Muscle soreness from working out is one thing, but Delayed Onset Muscle Soreness is whole other beast. Ditch the myths and learn the top 5 tips to avoid DOMS.
Most people who’ve stepped foot in a gym have suffered through the unfortunate experience of DOMS.
Delayed Onset Muscle Soreness, or DOMS, is caused by particularly high-intensity training sessions that push your muscles to their limit and cause micro-tears. These tears require additional resources in the form of inflammation to heal.
And while Delayed Onset Muscle Soreness is most closely connected to eccentric workouts that focus on loaded stress while lengthening your muscles, truthfully?
Whether you’re beginning training or an experienced athlete:
DOMS can strike at any time.
This could sound like the final nail in your workout programming coffin.
“Give up now on crushing your fitness goals,” the despair in you cries.
“It’s not worth it to suffer the trembling muscle aches, bone-crumbling fatigue, and flu-like tenderness that accompanies DOMS!”
Another bummer? Most of the research used by articles discussing the magical power of stretching before and after workouts, drinking plenty of water, even using ice baths to relax your muscles? Yup – we’ve debunked that research.
But if you’re wondering how to reduce DOMS, or how to get rid of DOMS? You’re in luck.
While there’s currently no 100% effective way to prevent Delayed Onset Muscle Soreness, there are numerous methods you can employ to lessen the likelihood of your own face-to-face battle with DOMS.
Let’s start with the most enjoyable option – Massage. Although you might not be as relaxed as without DOMS, massage is a great way to relax your muscles and encourage movement.
When you experience DOMS, your body is sending additional resources to repair the micro-tears you’ve caused during training. These resources cause inflammation. So while a hard-core massage is not advisable and may actually worsen your DOMS, a light therapeutic massage can help relax tension throughout your body.
2. Stay Hydrated
Water sustains us. Roughly 60% of your body is water -without it, you suffer from mental fatigue, slow cognition, and fluctuating emotionality. Staying hydrated is crucial to lessening the potential of DOMS.

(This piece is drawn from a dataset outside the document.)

# INPPL1 (Phosphatidylinositol 3,4,5-trisphosphate 5-phosphatase 2, O15357), Homo sapiens

Lipid metabolism enzyme curated in SwissLipids (SLP:000000953). Curated reactions: 3.

1. 1,2-diacyl-sn-glycero-3-phospho-1D-myo-inositol-3,4,5-trisphosphate + H2O => phosphate + 1,2-diacyl-sn-glycero-3-phospho-1D-myo-inositol-3,4-bisphosphate (RHEA:25529)
2. H2O + 1,2-dioctanoyl-sn-glycero-3-phospho-1D-myo-inositol-3,4,5-trisphosphate => phosphate + 1,2-dioctanoyl-sn-glycero-3-phospho-1D-myo-inositol-3,4-bisphosphate (RHEA:43549)
3. 1,2-dihexadecanoyl-sn-glycero-3-phospho-1D-myo-inositol-3,4,5-trisphosphate + H2O => phosphate + 1,2-dihexadecanoyl-sn-glycero-3-phospho-1D-myo-inositol-3,4-bisphosphate (RHEA:43557)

Here’s the catch: It only helps before Delayed Onset Muscle Soreness sets in. Once you’re suffering Delayed Onset Muscle Soreness, there’s not much you can do other than get through it.
Drinking enough water to prevent hydration is critical to ensure adequate blood flow to muscles while working out. It’s one of the few research-backed tips that’s stood the test of time. Prioritize getting in your H2O – it might be the key to staving off the effects of a true thigh-trembling training session.
If you’re a fan of Indian food, you’re probably familiar with this funny little herb. It’s the main activating component in Turmeric, known for its anti-inflammatory effects and healing-potential. After examining the effects of Curcumin on preventing DOMS, a study conducted in 2015 found that supplementing Curcumin lessened pain after eccentric overload in training, and moderately enhanced recovery.
Pro Tip! Our bodies don’t absorb Curcumin easily – increase Curcumin’s bioavailability and ability to prevent Delayed Onset Muscle Soreness by adding in black pepper.
4. Heat It Up!
You’re familiar with the concept of ice baths which, contrary to popular belief, don’t decrease soreness and actually reduce strength in future training sessions. How about heating things up? A study in 2006 found applying heat to the lower back for several hours prevented and reduced early symptoms of DOMS.
Another study found a “warm underwater jet massage” reduced muscle soreness among 14 participating junior track and field athletes. And while we need more research before claiming hot-tubbing as the cure-all to Delayed Onset Muscle Soreness, why miss an opportunity to soak up some steam?
5. Fix Your Sleep!
Last but not least, the mother of all cures: Sleep. Although getting enough sleep does not directly ‘cure’ DOMS, it’s crucial to staying healthy.
Don’t believe me? One study summarizes, “Chronic insomnia is associated with absenteeism, frequent accidents, memory impairment, and greater health care utilization. The most consistent impact of insomnia is a high risk of depression”.
When you don’t prioritize your sleep, your health falters. Research shows you’re at higher risk for migraines, irritability, reduced appetite, decreased immunity and increased likelihood of getting sick. Specifically, prioritizing your sleep boosts athletic performance, decreases the risk of injury, and enhances your recovery.